I do not intend to wear a toxic mail exchange with you. I just wanted to give you the opportunity to use your free time ... too much free time 
and to give you a chance to use it in a constructive way ... I do not have time for irony … 

 ... that's right, you do not know me at all, but I know something about yourself .... and about people like you. 

I do not want a war with you because, long ago, I learn not to go into unequal fights. It would not be fair either to me or to you ... but I know what loneliness Certainly means and i'm not scare. I know what means to gave up dignity, to manipulate, to be a beggar and a dependable woman. Its (all) are the attributes of a whore...for lack of better words … 
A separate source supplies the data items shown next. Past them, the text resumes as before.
Organism: Homo sapiens
Source: Harmonizome dataset CTD Gene-Chemical Interactions
Set type: chemical
Association: gene-chemical associations by manual literature curation
Measurement: association by literature curation

Genes (5):
ADRA1A, HTR1A, HTR1B, HTR2A, HTR7

Gene set: Methiothepin
A dibenzothiepine that is 10,11-dihydrodibenzo[b,f]thiepine bearing additional methylthio and 4-methylpiperazin-1-yl substituents at positions 8 and 10 respectively. Potent 5-HT2 antagonist, also active as 5-HT1 antagonist. Differentiates 5-HT1D sub-types. Also displays affinity for rodent 5-HT5B, 5-HT5A, 5-HT7 and 5-HT6 receptors (pK1 values are 6.6, 7.0, 8.4 and 8.7 respectively). (Chemical Entities of Biological Interest Ontology, CHEBI_64203)
Link: http://ctdbase.org/detail.go?type=chem&acc=D008719
# retinitis pigmentosa 33

Organism: Rattus norvegicus
Source: Rat Genome Database disease ontology annotations
Evidence codes: ISO sequence orthology

A retinitis pigmentosa that has material basis in mutation in the SNRNP200 gene on chromosome 2q11.

Genes annotated directly (1):
- Snrnp200 (small nuclear ribonucleoprotein U5 subunit 200): ISO from CTD; ISO from OMIM; ISO from ClinVar PMID:23847139

Identifier: DOID:0110366
Synonyms: RP33; SNRNP200-RELATED CONDITION; SNRNP200-RELATED DISORDERS; SNRNP200-RELATED DOMINANT RETINOPATHY
Parent terms: is a autosomal dominant disease; is a retinitis pigmentosa
Organism: Homo sapiens
Source: Harmonizome dataset DISEASES Curated Gene-Disease Association Evidence Scores
Set type: disease
Association: gene-disease associations by integrating evidence from manual literature curation
Measurement: association by literature curation

Genes (7):
IDH1 JAK2 THPO TET2 CALR IDH2 MPL

Gene set: immune system cancer
An organ system cancer located_in the immune system that is characterized by uncontrolled cellular proliferation in organs of the immune system. (Human Disease Ontology, DOID_0060083)
Organism: Nakaseomyces glabratus CBS 138
Source: Gene Ontology annotations
Aspect: biological process
Evidence codes: IEA electronic annotation

Genes annotated directly (1):
- CAGL0D00484g: acts upstream of or within, IEA

Further genes annotated to more specific terms (1):
- SPE2 (adenosylmethionine decarboxylase SPE2)

GO term: polyamine biosynthetic process
The chemical reactions and pathways resulting in the formation of polyamines, any organic compound containing two or more amino groups.
Identifier: GO:0006596
Synonyms: polyamine anabolism; polyamine biosynthesis; polyamine formation; polyamine synthesis
Parent terms: is a polyamine metabolic process; is a biogenic amine biosynthetic process
Child terms with annotated genes: spermine biosynthetic process (1); spermidine biosynthetic process (1)
Organism: Homo sapiens
Source: Gene Ontology annotations
Aspect: molecular function
Evidence codes: IBA biological aspect of ancestor; IDA direct assay

Genes annotated directly (2):
- AQP1 (aquaporin 1 (Colton blood group)): enables, IDA PMID:7491270; IDA PMID:8584435; IBA
- AQP2 (aquaporin 2): enables, IDA PMID:8584435

Further genes annotated to more specific terms (6):
AQP10, AQP11, AQP3, AQP7, AQP7B, AQP9

GO term: glycerol transmembrane transporter activity
Enables the transfer of glycerol from one side of a membrane to the other. Glycerol is 1,2,3-propanetriol, a sweet, hygroscopic, viscous liquid, widely distributed in nature as a constituent of many lipids.
Identifier: GO:0015168
Parent terms: is a carbohydrate transmembrane transporter activity; is a polyol transmembrane transporter activity
Child terms with annotated genes: glycerol channel activity (6)
type 1 diabetes mellitus 10
Rattus norvegicus, Rat Genome Database disease ontology annotations

A type 1 diabetes mellitus that has material basis in mutation of the IL2RA gene on chromosome 10p15.1.

Identifier: DOID:0110749
Synonyms: IDDM10; insulin-dependent diabetes mellitus 10; T1D10
Parent terms: is a type 1 diabetes mellitus
Evidence codes: ISO sequence orthology

Genes annotated directly (1):
- Il2ra (interleukin 2 receptor subunit alpha): ISO from CTD; ISO from OMIM; ISO from ClinVar PMID:28492532
Organism: Schizosaccharomyces pombe
Source: PomBase single-locus phenotype annotations

Genes whose perturbation gives this phenotype (1):
- myo1 (myosin I myo1): myo1-IQ2-AA (amino_acid_mutation, Not assayed or wild type, microscopy) PMID:21693583

Further genes annotated to more specific terms (215):
ync13, pub1, mmf1, brc1, hub1, fsv1, rga6, mcm6, mcm2, cbf12, mcm4, grx4, tsc2, myp2, apl2, cdr2, rho4, any1, gad8, mid1, sec3, cdc2, rad3, ccq1, fus1,
elf1, cyr1, saf5, cdc20, emp46, asf1, dad1, acp2, pom1, mts4, php4, bgs1, rho3, smn1, moe1, klp6, raf2, crm1, plo1, ghs2, rpn11, duo1, gtr2, rad21, rng2,
csi1, mug135, cmp7, mdb1, spa2, sid2, scd1, rga4, sfp47, scd2, mac1, msp1, ctr5, dsk1, npr2, nro1, spo9, alp14, gms1, swi6, raf1, spd1, ksg1, yox1, cdc45,
clr4, cdc13, pcf1, pos1, hsp104, scs22, rho1, spc34, cut15, sla1, trz1, ypt3, rad4, lsk1, sty1, pdp1, imp1, lam2, dni1, nse6, tea3, ric1, lsm1, cdc17, trx1,
sec8, gef2, rrp2, blt1, ste20, mid2, pap1, res2, nrm1, moc3, int6, clp1, pol1, rga7, erg4, erg5, cbf11, rik1, cnp20, ftp105, fep1, opy1, klp2, dni2, vas2,
ddb1, for3, trz2, hba1, exo2, yip11, rgp1, chc1, end4, cwh43, mug33, ank1, rna14, apl3, pcr1, iml1, slf1, mor2, swi3, rpt2, vps17, bgs3, mto1, alp7, ain1,
gap1, arf6, ask1, lam1, ryh1, vps35, apl4, gtr1, mmi1, ctr4, rec10, cdc15, apm1, cut1, mcm7, mei2, rps23, ras1, tea2, rng10, duc1, hsk1, erg2, cpc2, vps10,
erd1, dis2, sim3, cut8, spn4, ppc89, tip1, psf2, cta4, myo52, mto2, pcp1, erg6, its3, sds23, vps5, npr3, tea4, hus5, bur6, tor1, meu17, erh1, snx3, myo2,
arp3, cuf1, tea1, pdc2, fim1, kin1, epr1, ump1, byr2, orb6, lkh1, pkd2, crb2, apl1, top2

Phenotype: mislocalized protein
A cell phenotype in which a protein is observed in a particular location where it is not normally found.
Identifier: FYPO:0003452
Synonyms: mislocalised protein
Parent terms: is a abnormal cell phenotype; is a abnormal cellular physical quality phenotype
Child terms with annotated genes: mislocalized protein during vegetative growth (202); protein mislocalized to nucleus (35); protein mislocalized to prospore membrane (1); mislocalized protein during meiotic cell cycle (1); protein mislocalized to cytoplasm (130); protein mislocalized to endoplasmic reticulum (6)
Complex febrile seizure
Homo sapiens, Human Phenotype Ontology gene annotations

A febrile seizure that has any of the following features: focal semiology (or associated with post-ictal neurologic abnormalities beyond drowsiness, such as a Todd's paresis), prolonged seizure beyond 15 minutes, or recurring (occurring more than once) in a 24 hour period.

Identifier: HP:0011172
Synonyms: Complex febrile convulsion; Complex febrile seizures; Complex fever fit
Parent terms: is a Febrile seizure (within the age range of 3 months to 6 years)
Child terms with annotated genes: Febrile status epilepticus (2)

Genes with this phenotype in their diseases (17):
- ADORA2A (adenosine A2a receptor): Acute encephalopathy with biphasic seizures and late reduced diffusion (ORPHA:363549, frequent)
- ATP1A2 (ATPase Na+/K+ transporting subunit alpha 2): Familial or sporadic hemiplegic migraine (ORPHA:569, frequent)
- CACNA1A (calcium voltage-gated channel subunit alpha1 A): Familial or sporadic hemiplegic migraine (ORPHA:569, frequent)
- COG4 (component of oligomeric golgi complex 4): COG4-CDG (ORPHA:263501, frequent)
- FAR1 (fatty acyl-CoA reductase 1): spastic paraparesis-cataracts-speech delay syndrome (OMIM:619338, 1/12)
- GABRA1 (gamma-aminobutyric acid type A receptor subunit alpha1): Dravet syndrome (ORPHA:33069, frequent)
- GABRG2 (gamma-aminobutyric acid type A receptor subunit gamma2): Dravet syndrome (ORPHA:33069, frequent)
- KCNQ2 (potassium voltage-gated channel subfamily Q member 2): Self-limited infantile epilepsy (ORPHA:306, occasional)
- KCNQ3 (potassium voltage-gated channel subfamily Q member 3): Self-limited infantile epilepsy (ORPHA:306, occasional)
- LRRC7 (leucine rich repeat containing 7): autosomal dominant intellectual developmental disorder 77 (OMIM:621415, 1/1)
- PCDH19 (protocadherin 19): Dravet syndrome (ORPHA:33069, frequent); PCDH19 clustering epilepsy (ORPHA:714652, occasional)
- PRRT2 (proline rich transmembrane protein 2): Self-limited infantile epilepsy (ORPHA:306, occasional); Familial or sporadic hemiplegic migraine (ORPHA:569, frequent)
- SCN1A (sodium voltage-gated channel alpha subunit 1): Dravet syndrome (ORPHA:33069, frequent); Familial or sporadic hemiplegic migraine (ORPHA:569, frequent)
- SCN1B (sodium voltage-gated channel beta subunit 1): Dravet syndrome (ORPHA:33069, frequent)
- SCN2A (sodium voltage-gated channel alpha subunit 2): Self-limited infantile epilepsy (ORPHA:306, occasional); Dravet syndrome (ORPHA:33069, frequent)
- SCN8A (sodium voltage-gated channel alpha subunit 8): Self-limited infantile epilepsy (ORPHA:306, occasional)
- SCN9A (sodium voltage-gated channel alpha subunit 9): Dravet syndrome (ORPHA:33069, frequent)

Further genes annotated to more specific terms (2):
SLC25A12, JKAMP
Disease: Congenital Foot Deformity
Species: Homo sapiens
Database: DisGeNET, all sources
UMLS: C0016508
Class: Congenital Abnormality

Score 0.3 or more (4):
- TP63 (tumor protein p63)
- FGD1 (FYVE, RhoGEF and PH domain containing 1)
- LMNA (lamin A/C)
- PTHLH (parathyroid hormone like hormone)

Score below 0.1, mostly text-mined (14):
DLX5, DLX6, SEM1, DYNC1I1, HOXD13, RPE65, UVRAG, CKAP4, GLI2, HTC2, AFF3, SALL4, EPS15L1, OCM
TTYH3, TUBA1B, TUBA8, TUBB, TUBB2A, TUBB4B, TUBB6, TUBD1, TUBGCP3, TUBGCP4, TUBGCP6, TUFM, TUG1, TUSC2, TUT4, TUT7, TWF1, TWF2-DT, TWNK, TXLNA, TXN2, TXNDC12, TXNDC17, TXNDC9, TXNIP,
TXNRD1, TXNRD2, TYMP, TYMS, TYSND1, TYW1, TYW1B, TYW5, TZMP1, U2AF1L4, U2AF2, U2SURP-AS1, U47924.2, UBA1, UBA2, UBA3, UBA52, UBA6, UBA6-DT, UBALD1, UBAP1, UBAP2L, UBB, UBC, UBE2A,
UBE2B, UBE2D2, UBE2D3, UBE2D4, UBE2E1, UBE2I, UBE2J2, UBE2L3, UBE2N, UBE2Q1, UBE3A, UBE3C, UBL4A, UBL7, UBL7-DT, UBN1, UBN2, UBOX5, UBP1, UBQLN1, UBQLN1-AS1, UBQLN4, UBR2, UBR4, UBR7,
UBTD1, UBTF, UBXN1, UBXN2A, UBXN4, UCHL3, UCHL5, UCP2, UFC1, UFD1-AS1, UGCG, UGDH, UGDH-AS1, UGGT1, UGP2, UHRF1, UHRF2, ULK3, UNC45A, UNC79, UNC93B1, UNK, UNKL, UPF1, UPF2,
UPP1, UQCC3, UQCC6, UQCRB, UQCRB-AS1, UQCRC2, UQCRFS1-DT, UQCRH, URB1, URGCP, URGCP-MRPS24, UROS, USE1, USF1, USP10, USP11, USP12, USP13, USP15, USP20, USP21, USP22, USP24, USP25, USP31,
USP32, USP33, USP34, USP34-DT, USP39, USP4, USP40, USP42, USP45, USP46, USP46-DT, USP48, USP49, USP5, USP54, USP7, USP9X, USPL1, UST, UTP15, UTP18, UTP6, UTRN, VAMP2, VAMP8,
VAPA, VARS1, VAV1, VAV3, VCL, VCP, VCPKMT, VDAC1, VDAC2, VDAC3, VEGFA, VEZT, VGLL4, VILL, VIM, VIPAS39, VIRMA, VIRMA-DT, VKORC1, VMA12, VMA21, VMA22, VMP1, VOPP1, VPS13A-AS1,
VPS25, VPS26B, VPS28, VPS29, VPS33A, VPS33B, VPS33B-DT, VPS36, VPS37A, VPS45, VPS4B, VPS51, VPS9D1, VPS9D1-AS1, VSIG10, VTA1, VTI1A, VTRNA1-1, VWA7, WAC, WAPL, WAPL-DT, WARS1, WASF1, WASH3P,
WASHC5, WBP1, WBP2, WBP4, WDFY1, WDFY2, WDFY3, WDFY3-AS2, WDHD1, WDPCP, WDR1, WDR25, WDR26, WDR33, WDR36, WDR37, WDR4, WDR41, WDR43, WDR46, WDR49, WDR53, WDR55, WDR59, WDR5B,
WDR6, WDR62, WDR73, WDR74, WDR77, WDR81, WDR83, WDR83OS, WEE1, WEE2-AS1, WFIKKN1, WHR1, WIPF1, WIPF2, WNK1, WNT10A, WNT10B, WNT2B, WNT5B, WRAP53, WT1-AS, WTAP, WWC2, WWC2-AS2, XAB2,
XBP1, XIAP, XK, XPC, XPNPEP3, XPO1, XPO4, XPO6, XPO7, XPOT, XRCC5, XRCC6, XRN1, XRRA1, YAF2, YBEY, YBX1, YBX3, YEATS2, YEATS4, YES1, YIPF3, YIPF4, YIPF7, YJU2B,
YME1L1, YPEL5, YTHDC1, YTHDF1, YTHDF2, YTHDF3, YWHAB, YWHAE, YWHAQ, YWHAZ, YY1, YY1AP1, Y_RNA, Z93241.1, Z93930.2, Z94721.1, ZACN, ZAR1L, ZBED1, ZBED11, ZBED4, ZBED5, ZBED5-AS1, ZBED6, ZBED8L,
ZBTB11, ZBTB11-AS1, ZBTB12, ZBTB14, ZBTB22, ZBTB25, ZBTB26, ZBTB3, ZBTB33, ZBTB35, ZBTB37, ZBTB4, ZBTB43, ZBTB44, ZBTB44-DT, ZBTB45, ZBTB5, ZBTB7A, ZBTB9, ZC3H10, ZC3H11A, ZC3H12A, ZC3H12C, ZC3H13, ZC3H15,
ZC3H18, ZC3H3, ZC3H4, ZC3H6, ZC3H7B, ZCCHC17, ZCCHC2, ZCCHC7, ZCCHC8, ZCCHC9, ZCRB1, ZCWPW1, ZCWPW2, ZDHHC12, ZDHHC16, ZDHHC17, ZDHHC2, ZDHHC20, ZDHHC4, ZEB2, ZEB2-AS1, ZFAND2B, ZFAND5, ZFAND6, ZFAS1,
ZFAT, ZFC3H1, ZFP62, ZFP69B, ZFPM1, ZFR, ZFTRAF1, ZFX, ZFX-AS1, ZFY, ZGPAT, ZGRF1, ZHX1, ZHX1-C8orf76, ZHX3, ZIC2, ZKSCAN1, ZKSCAN3, ZKSCAN8, ZMAT2, ZMIZ1-AS1, ZMIZ2, ZMPSTE24, ZMYM2, ZMYM4,
ZMYM5, ZMYND8, ZNF10, ZNF134, ZNF140, ZNF143, ZNF143-AS1, ZNF160, ZNF165, ZNF169, ZNF174, ZNF18, ZNF184, ZNF189, ZNF213, ZNF213-AS1, ZNF217, ZNF22-AS1, ZNF230, ZNF230-DT, ZNF236, ZNF236-DT, ZNF250, ZNF251, ZNF26,
ZNF260, ZNF263, ZNF267, ZNF274, ZNF276, ZNF280D, ZNF282, ZNF286A, ZNF292, ZNF296, ZNF318, ZNF333, ZNF33A, ZNF34, ZNF341-AS1, ZNF345, ZNF354A, ZNF362, ZNF367, ZNF383, ZNF384, ZNF385A, ZNF394, ZNF395, ZNF398,
ZNF407, ZNF408, ZNF410, ZNF414, ZNF420, ZNF425, ZNF429, ZNF433-AS1, ZNF436, ZNF436-AS1, ZNF438, ZNF443, ZNF445, ZNF446, ZNF451, ZNF460, ZNF460-AS1, ZNF480, ZNF497, ZNF503, ZNF503-AS2, ZNF511, ZNF511-PRAP1, ZNF513, ZNF516,
ZNF516-AS1, ZNF517, ZNF518A, ZNF521, ZNF524, ZNF526, ZNF527, ZNF529, ZNF532, ZNF536, ZNF548, ZNF555, ZNF557, ZNF558, ZNF561-AS1, ZNF564, ZNF565, ZNF566, ZNF566-AS1, ZNF569, ZNF570, ZNF574, ZNF575, ZNF576, ZNF580,
ZNF581, ZNF584, ZNF585B, ZNF594, ZNF594-DT, ZNF597, ZNF598, ZNF624, ZNF639, ZNF641, ZNF646, ZNF652, ZNF652-AS1, ZNF653, ZNF654, ZNF655, ZNF664, ZNF668, ZNF670-ZNF695, ZNF672, ZNF680, ZNF687, ZNF687-AS1, ZNF689, ZNF692,
ZNF692-DT, ZNF696, ZNF7, ZNF706, ZNF710, ZNF763, ZNF768, ZNF775, ZNF780A, ZNF783, ZNF784, ZNF785, ZNF786, ZNF787, ZNF789, ZNF790, ZNF800, ZNF821, ZNF837, ZNF84-DT, ZNF850-DT, ZNF875, ZNF888, ZNF92, ZNFX1,
ZNHIT1, ZNRF2, ZPR1, ZRANB2, ZRANB2-DT, ZRANB3, ZSCAN16-AS1, ZSCAN29, ZSCAN31, ZSCAN5A, ZSCAN5A-AS1, ZSWIM4, ZSWIM6, ZSWIM7, ZSWIM9, ZWILCH, ZXDC

Factor: DOT1L (DOT1 like histone lysine methyltransferase)
regulation of mitochondrial membrane potential
Xenopus laevis, Gene Ontology annotations

Any process that modulates the establishment or extent of the mitochondrial membrane potential, the electric potential existing across the mitochondrial membrane arising from charges in the membrane itself and from the charges present in the media on either side of the membrane.

Identifier: GO:0051881
Parent terms: is a regulation of membrane potential
Aspect: biological process
Evidence codes: IEA electronic annotation

Genes annotated directly (2):
- pid1.L (phosphotyrosine interaction domain containing 1 L homeolog): acts upstream of or within, IEA
- pid1.S (phosphotyrosine interaction domain containing 1 S homeolog): acts upstream of or within, IEA
Mpp7, Mpzl2, Mr1, Mras, Mreg, Mrfap1, Mrpl30, Mrpl33, Mrpl43, Mrpl58, Ms4a12, MSANTD3-TMEFF1, Mta3, Mtap, Mtcl3, Mtdh, Mtf1, Mtf2, Mthfr, Mtm1, Mtmr7, Mtpap, Mtpn, Muc5b, Mxd1,
Mycbp2, Myf5, Myh15, Myh3, Myh9, Mylip, Myo10, Myo1b, Myo1e, Myo5a, Myo5b, Myo7b, Myot, Myt1l, N4bp2, Naa11, Naa15, Naa50, Nacc2, Naif1, Nanos1, Napa, Nav3, Nck2, Nckap5,
Ncoa1, Ncoa3, Ncr1, Ncstn, Ndp, Ndufa5, Nebl, Necap1, Nedd4l, Nefh, Nefl, Nefm, Negr1, Nek1, Neto1, Neto2, Neurl1b, Neurod1, Nexmif, Nfasc, Nfat5, Nfatc2ip, Nfatc4, Nfe2l1, Nfia,
Nfib, Nfix, Nfyc, Nherf2, Nhlh2, Ninl, Nipbl, Nipsnap2, Nkain2, Nkiras1, Nkrf, Nkx2-3, Nkx2-4, Nle1, Nlgn1, Nlk, Nmt2, Nomo1, NOMO2, NOMO3, Notch1, Nova1, Nox4, Npas3, Npc1,
Npnt, Nptn, Nptx1, Nqo1, Nr1d2, Nr4a3, Nrip1, Nsf, Nsmaf, Nsmf, Nsun7, Nthl1, Ntrk3, Nucks1, Nudcd3, Nudt9, Nuf2, Nufip2, Nup85, Nwd1, Nwd2, Nxn, Nxpe3, Nxph2, Nxph3,
Oaz3, Ogdh, Ola1, Onecut2, Opa1, Opcml, Oprk1, Or13a1, Or9q1, Osbpl2, Osbpl5, Osbpl8, Osbpl9, Oser1, Otud3, Otud4, Otud7b, Otulin, Oxgr1, Oxsr1, P2ry13, P3h3, Padi4, Pafah1b1, Paip1,
Pakap, Pals1, Pank3, Panx3, Papola, Papolb, Pard3, Parp11, Parp3, Parp8, Parva, Pax3, Pax9, Paxbp1, Pcdh10, Pcdh11x, PCDH11Y, Pcdh19, Pcdh7, Pcdh9, Pcdha9, Pcgf3, Pcgf5, Pclo, Pcmtd1,
Pcnp, Pcolce2, Pcsk2, Pcsk5, Pcyt1b, Pdap1, Pdcl, Pde10a, Pde11a, Pde4d, Pdgfd, Pdk3, Pdlim5, Pds5a, Pds5b, Pdxk, Pdzd2, Peak1, Peli3, Pepd, Per2, Pex2, Pex3, Pfkfb2, Pfkfb4,
Pgam1, Pgm2l1, Pgr, Phc3, Phf3, Phldb2, Phlpp2, Phtf2, Pibf1, Piga, Pik3ap1, Pik3r2, Pik3r3, Pikfyve, Pip4k2c, Pip5k1a, Pip5k1c, Pitpna, Pitpnc1, Pitpnm2, Pkdcc, Pkhd1, Pklr, Pkm, Pknox1,
Pla2g15, Plcl1, Plekha1, Plekha6, Plekhf2, Plekhm1, Plekhm3, Ccn3, Plxna4, Pmepa1, Pmp2, POC1B-GALNT4, Pof1b, Polr3h, Pom121l12, Popdc2, Postn, Pou5f2, Ppargc1a, Ppargc1b, Ppcs, Ppic, Ppif, Ppip5k2, Ppm1e,
Ppm1h, Ppp1r12a, Ppp1r12c, Ppp1r16b, Ppp1r17, Ppp1r37, Ppp1r3a, Ppp1r3b, Ppp1r9a, Ppp6c, Prc1, Prdm13, Prdm16, Prdx5, Prelid2, Prep, Prkaa1, Prkaa2, Prkab2, Prkacb, Prkag2, Prkar1a, Prkar1b, Prkar2b, Prkce,
Prl, Prlr, Prmt9, Prnd, Pros1, Prr18, Prr27, Prrc2b, Prrx1, Psd2, Psd3, Psd4, Ptafr, Ptar1, Pten, Pter, Ptgdr2, Ptger4, Ptgs2, Ptk2, Ptp4a1, Ptpdc1, Ptpmt1, Ptpn14, Ptpn21,
Ptprd, Ptpre, Ptprj, Ptprk, Ptpro, Pus7, Pwwp2a, Tns1, Qki, Qser1, Rab11fip2, Rab14, Rab18, Rab23, Rab39b, Rab3b, Rab3gap2, Rab3ip, Rab8b, Rab9b, Rabggtb, Rad21, Ralgps1, Ranbp17, Ranbp9,
Rap1a, Rap1b, Rap2c, Rapgef6, Rasd1, Rassf2, Rassf3, Rassf8, Rbbp6, Rbfox2, Rbl2, Rbm14, Rbm15b, Rbm27, Rbm4, Rbm41, Rbm47, Rbpms2, Rc3h1, Rcor1, Rcor3, Reln, Relt, Rere, Rest,
Rev3l, Rfx1, Rfx6, Rfx7, Rgs17, Rgs3, Rgs7bp, Rhbdl3, Rhpn2, Ric1, Ric3, Ric8b, Rictor, Rigi, Rilp, Rimbp2, Rims2, Rin2, Riok3, Cck, Rlim, Rmdn2, RNASE7, Rnaseh2b, Rnasel,
Rnf103, Rnf141, Zfp36, Rnf144b, Rnf152, Rnf157, Rnf180, Rnf38, Rnf39, Rnf4, Rnf44, Robo1, Robo2, Romo1, Rora, Rpap1, Rpl13, Rpl15, Rpl37a, Rprd2, Rps6ka4, Rps6ka6, Rps6kb1, Rrbp1, Rrm2b, Rsbn1,
Rtkn2, Rtl5, Rufy1, Runx1t1, Ryr3, S1pr1, Samd13, Samd4, Samtor, Sar1b, Satb2, Sbk1, Sbno1, Scaf11, Scaf8, Scai, Scamp1, Scara5, Scgb1a1, Scml2, Scn2b, Scn3a, Scn3b, Scube3, Sdc1,
Sdc2, Sdc3, Sdk1, Sec14l2, Sec23ip, Sec24a, Sec24c, Sec31b, Sec63, Sel1l3, Sele, Selenot, Sema3a, Sema3d, Senp7, Sepsecs, Septin6, Serinc5, Serpinb6a, Serpinf1, Sertad2, Sertad3, Sesn3, Sestd1, Setd1b,
Setd5, Setd6, Setd7, Sez6l, Aig1, Sfmbt2, Sfta3, Sfxn2, Sfxn5, Sgcd, Sgcg, Sgk1, Sgk3, Sgms2, Sgpp1, Sgpp2, Sh2d4a, Sh3bgrl2, Sh3pxd2a, Sh3tc2, Shank2, Shisal1, Shroom4, Siglec1, Sik1, Sim2,
Sirt5, Ski, Skil, Slc10a7, Slc12a2, Slc12a5, Slc13a1, Slc16a1, Slc16a12, Slc16a9, Slc17a4, Slc17a6, Slc1a1, Slc1a5, Slc24a2, Slc24a3, Slc25a15, Slc25a21, Slc25a31, Slc25a32, Slc25a36, Slc26a7, Slc28a3, Slc30a8, Slc31a2,
Slc32a1, Slc35a2, Slc35b3, Slc35d3, Slc35f2, Slc35g1, Slc38a1, Slc38a2, Slc41a1, Slc44a1, Slc45a3, Slc47a1, Slc4a4, Slc4a7, Slc50a1, Slc6a1, Slc7a6, Slc9a1, Slco1c1, Slco2b1, Slco3a1, Slitrk4, Slitrk5, Slx4, Smad5,
Smad6, Smad7, Smad9, Smarca5, Smim15, Smpdl3a, Smurf1, Snai1, Snap91, Snapc1, Snn, Snph, Snrk, Snx10, Snx13, Snx18, Snx2, Snx25, Snx30, Soat1, Sobp, Socs5, Socs6, Sorcs1, Sorl1,
Sort1, Sowaha, Sox11, Sox4, Sox9, Sp1, Sp3, Spag17, Spast, Spata18, Spata6, Spata6l, Sphk2, Spr, Sprr2g, Spryd4, Sptb, Sptbn4, Sptssb, Srgap3, Srpk2, Srpra, Srsf12, Srsf6, Ssbp3,
Ssx2ip, St13, St6gal2, Stag2, Stam, Stard13, Stim1, Stk10, Stk16, Stk3, Stk39, Strn, Strn3, Stx17, Stxbp6, Styx, Sufu, Sult1e1, Sun1, Supt7l, Svip, Svopl, Syde2, Syn2, Syncrip,
Syndig1, Synj1, Sypl1, Syt11, Syt2, Tacc2, Tada2b, Taf15, Taf5, Tafa1, Tagap, Taok1, Tardbp, Tars3, Tas1r1, Tbc1d12, Tbc1d19, Tbc1d8b, Tbl1xr1, Tbx3, Tcaim, Tcap, Tcf21, Tcf4, Tcfl5,
Tcp1, Tcta, Tead1, Tecpr1, Tecpr2, Tef, Tenm1, Tent4a, Tent4b, Tent5c, Tet1, Tet2, Tfap2a, Tfcp2, Tfcp2l1, Tfdp2, Tfec, Tgfbr2, Tgfbr3, Tgif1, Tgm3, Them4, Thsd4, Tia1, Timcc,
Timm29, Timp2, Tlr4, Tlr7, Tlr8, Tma7, Tmcc1, Tmeff1, Tmem127, Tmem182, Tmem184b, Tmem215, Tmem229a, Tmem245, Tmem263, Tmem43, Tmem50b, Tmem87a, Tmod3, TMSB15B, Tmx3, Tnf, Tnfsf4, Tnks, Tnpo1,
Tnrc6b, Tnrc6c, Tob1, Tob2, Top1, Tor1aip2, TP63, Tpcn1, Tppp, Tpr, Traf3, Trafd1, Trak2, Tram2, Trappc11, Trappc13, Trdmt1, Trdn, Trhde, Trib1, Trim23, Trim25, Trim35, Trim36, Trim66,
Trio, Trip11, Trmt9b, Trps1, Tsc1, Tshb, Tshz2, Tspan17, Tspyl4, Tssk6, Ttc14, Ttc28, Ttc9, Ttpal, Ttyh2, Tubg2, Tulp4, Twf1, Twist1, Tyw5, Ubald2, Ubash3b, Ube2g1, Ube2w, Ube2z,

do not kid yourself that the status of mother ennobles you so much that would delete(errase) all the pain and misery you cause to those around you, in the name of love without meaning ... but if it calms you down.. .I'm happy for you!

_________



Eva read couple of times the letter and her reaction to this was :    NONE 

Thou, she was so angry with the nick names Beja gave her and with her involvement in Eva's personal life (with how she knew personal stuff and put it in "Beja-ness" interpretation... .) 
All this reminded her :       " This is what fRIENDS are for".

Eva knew that the best revenge was not to reply at all: no comments, no reaction, no emotion, like she really did not care about her "NEW friend" 's opinion, would be the best punishment

ps: I guess(I know)was the best. 


NOTE: 
This is a fiction essay. 
All the similarities with real persons are pure coincidences.